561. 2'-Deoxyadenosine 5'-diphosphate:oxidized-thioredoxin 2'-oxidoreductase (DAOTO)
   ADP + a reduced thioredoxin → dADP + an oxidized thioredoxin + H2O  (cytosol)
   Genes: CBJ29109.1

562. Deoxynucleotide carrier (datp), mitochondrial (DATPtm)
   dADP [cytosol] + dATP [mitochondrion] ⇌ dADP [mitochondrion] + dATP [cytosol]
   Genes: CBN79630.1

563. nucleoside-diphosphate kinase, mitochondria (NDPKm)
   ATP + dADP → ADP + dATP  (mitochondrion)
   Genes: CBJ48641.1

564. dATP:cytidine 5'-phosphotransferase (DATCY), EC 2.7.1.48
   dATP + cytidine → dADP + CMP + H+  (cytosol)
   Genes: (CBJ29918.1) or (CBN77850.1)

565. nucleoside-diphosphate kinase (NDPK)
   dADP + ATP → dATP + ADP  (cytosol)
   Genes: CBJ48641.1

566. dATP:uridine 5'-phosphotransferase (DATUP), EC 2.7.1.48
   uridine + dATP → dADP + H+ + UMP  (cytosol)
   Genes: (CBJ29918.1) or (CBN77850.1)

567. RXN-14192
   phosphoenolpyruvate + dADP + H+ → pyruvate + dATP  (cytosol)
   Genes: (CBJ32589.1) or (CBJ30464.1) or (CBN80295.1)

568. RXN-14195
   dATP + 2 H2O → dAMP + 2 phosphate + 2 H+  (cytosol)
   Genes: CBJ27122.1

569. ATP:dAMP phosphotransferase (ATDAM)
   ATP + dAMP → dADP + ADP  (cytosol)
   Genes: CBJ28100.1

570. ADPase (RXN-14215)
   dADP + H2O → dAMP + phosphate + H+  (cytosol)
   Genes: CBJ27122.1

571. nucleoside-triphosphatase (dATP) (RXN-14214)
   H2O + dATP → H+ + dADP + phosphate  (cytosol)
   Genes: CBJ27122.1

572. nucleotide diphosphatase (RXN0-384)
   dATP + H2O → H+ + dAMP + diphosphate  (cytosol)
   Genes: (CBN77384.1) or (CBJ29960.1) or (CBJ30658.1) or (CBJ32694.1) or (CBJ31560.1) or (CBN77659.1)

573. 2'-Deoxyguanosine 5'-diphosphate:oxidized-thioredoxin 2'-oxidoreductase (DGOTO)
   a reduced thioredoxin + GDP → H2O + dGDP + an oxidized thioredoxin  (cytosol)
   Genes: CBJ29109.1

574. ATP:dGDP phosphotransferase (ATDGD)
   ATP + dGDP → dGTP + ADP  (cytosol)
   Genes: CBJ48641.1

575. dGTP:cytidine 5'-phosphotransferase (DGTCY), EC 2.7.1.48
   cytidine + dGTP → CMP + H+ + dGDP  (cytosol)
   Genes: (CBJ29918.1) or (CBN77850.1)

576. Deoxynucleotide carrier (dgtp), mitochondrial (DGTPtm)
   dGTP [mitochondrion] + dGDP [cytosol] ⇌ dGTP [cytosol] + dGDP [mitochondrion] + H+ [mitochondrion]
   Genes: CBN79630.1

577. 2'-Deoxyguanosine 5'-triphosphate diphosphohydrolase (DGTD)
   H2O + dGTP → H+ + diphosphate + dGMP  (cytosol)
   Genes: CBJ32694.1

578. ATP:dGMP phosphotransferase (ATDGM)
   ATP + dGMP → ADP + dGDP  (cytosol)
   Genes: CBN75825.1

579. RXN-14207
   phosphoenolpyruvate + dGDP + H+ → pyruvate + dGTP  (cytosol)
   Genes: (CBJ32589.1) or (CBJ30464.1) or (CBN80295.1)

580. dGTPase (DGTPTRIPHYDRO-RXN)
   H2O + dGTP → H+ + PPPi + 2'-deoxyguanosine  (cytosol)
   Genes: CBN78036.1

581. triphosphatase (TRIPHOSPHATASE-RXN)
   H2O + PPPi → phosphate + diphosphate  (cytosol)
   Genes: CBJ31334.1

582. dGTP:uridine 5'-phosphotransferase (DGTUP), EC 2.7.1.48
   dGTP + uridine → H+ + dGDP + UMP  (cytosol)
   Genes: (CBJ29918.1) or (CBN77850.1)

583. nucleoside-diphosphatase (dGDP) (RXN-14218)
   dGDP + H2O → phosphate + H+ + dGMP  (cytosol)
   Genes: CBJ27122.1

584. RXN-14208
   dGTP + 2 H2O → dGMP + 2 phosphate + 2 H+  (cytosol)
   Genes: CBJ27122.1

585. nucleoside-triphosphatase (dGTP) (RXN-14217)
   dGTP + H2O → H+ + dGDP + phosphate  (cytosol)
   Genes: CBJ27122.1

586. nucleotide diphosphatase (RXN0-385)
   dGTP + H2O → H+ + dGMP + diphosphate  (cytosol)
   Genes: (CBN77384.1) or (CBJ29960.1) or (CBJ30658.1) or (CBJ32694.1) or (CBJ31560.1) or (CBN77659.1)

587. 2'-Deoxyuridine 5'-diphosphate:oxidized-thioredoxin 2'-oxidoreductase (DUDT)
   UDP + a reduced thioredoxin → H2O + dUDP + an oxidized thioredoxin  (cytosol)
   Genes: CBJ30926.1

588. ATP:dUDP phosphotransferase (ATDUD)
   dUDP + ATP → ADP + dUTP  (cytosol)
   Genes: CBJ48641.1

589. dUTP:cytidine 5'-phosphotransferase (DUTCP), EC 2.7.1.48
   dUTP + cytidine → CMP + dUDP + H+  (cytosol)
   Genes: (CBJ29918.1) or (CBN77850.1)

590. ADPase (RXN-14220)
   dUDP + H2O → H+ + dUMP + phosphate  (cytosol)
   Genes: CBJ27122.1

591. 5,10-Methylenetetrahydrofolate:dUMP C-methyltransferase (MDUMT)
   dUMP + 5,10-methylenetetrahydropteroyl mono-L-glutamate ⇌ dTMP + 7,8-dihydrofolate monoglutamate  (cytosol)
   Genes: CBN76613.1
--
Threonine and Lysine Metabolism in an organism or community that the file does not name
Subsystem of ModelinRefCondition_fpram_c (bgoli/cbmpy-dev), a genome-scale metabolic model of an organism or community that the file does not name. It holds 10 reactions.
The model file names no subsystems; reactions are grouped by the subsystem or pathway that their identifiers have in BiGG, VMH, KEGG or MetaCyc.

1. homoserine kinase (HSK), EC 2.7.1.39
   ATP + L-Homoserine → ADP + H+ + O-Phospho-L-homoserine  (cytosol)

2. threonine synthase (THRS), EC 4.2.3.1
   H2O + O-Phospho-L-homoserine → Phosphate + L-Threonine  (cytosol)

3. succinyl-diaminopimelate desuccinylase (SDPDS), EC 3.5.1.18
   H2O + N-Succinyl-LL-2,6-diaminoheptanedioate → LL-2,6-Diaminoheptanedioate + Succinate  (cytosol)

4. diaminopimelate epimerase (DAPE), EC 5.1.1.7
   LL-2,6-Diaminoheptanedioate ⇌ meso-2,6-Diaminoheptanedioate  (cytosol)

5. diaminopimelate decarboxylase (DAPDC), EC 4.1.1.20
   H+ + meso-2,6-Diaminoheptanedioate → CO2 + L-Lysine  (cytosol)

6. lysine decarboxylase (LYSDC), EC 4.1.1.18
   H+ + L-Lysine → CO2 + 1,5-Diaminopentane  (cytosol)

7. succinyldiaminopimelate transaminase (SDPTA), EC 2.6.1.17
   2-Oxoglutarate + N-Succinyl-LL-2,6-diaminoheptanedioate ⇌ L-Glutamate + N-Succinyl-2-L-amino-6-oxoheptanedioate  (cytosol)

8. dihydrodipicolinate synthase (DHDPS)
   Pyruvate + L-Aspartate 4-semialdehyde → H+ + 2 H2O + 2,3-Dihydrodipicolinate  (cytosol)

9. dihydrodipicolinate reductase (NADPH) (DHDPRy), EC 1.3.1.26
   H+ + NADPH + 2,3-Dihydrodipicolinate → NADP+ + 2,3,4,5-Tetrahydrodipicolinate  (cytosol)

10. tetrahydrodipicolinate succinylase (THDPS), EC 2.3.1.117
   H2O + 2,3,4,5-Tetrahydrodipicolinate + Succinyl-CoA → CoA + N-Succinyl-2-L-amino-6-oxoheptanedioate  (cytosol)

Exercise directions> For the listing above, print only the lines starting at the line containing "561. 2'-Deoxyadenosine 5'-diphosphate:oxidized-thioredoxin" and ending at the line containing "ATP + dADP →", exactly, both included.

Response to this exercise>
561. 2'-Deoxyadenosine 5'-diphosphate:oxidized-thioredoxin 2'-oxidoreductase (DAOTO)
   ADP + a reduced thioredoxin → dADP + an oxidized thioredoxin + H2O  (cytosol)
   Genes: CBJ29109.1

562. Deoxynucleotide carrier (datp), mitochondrial (DATPtm)
   dADP [cytosol] + dATP [mitochondrion] ⇌ dADP [mitochondrion] + dATP [cytosol]
   Genes: CBN79630.1

563. nucleoside-diphosphate kinase, mitochondria (NDPKm)
   ATP + dADP → ADP + dATP  (mitochondrion)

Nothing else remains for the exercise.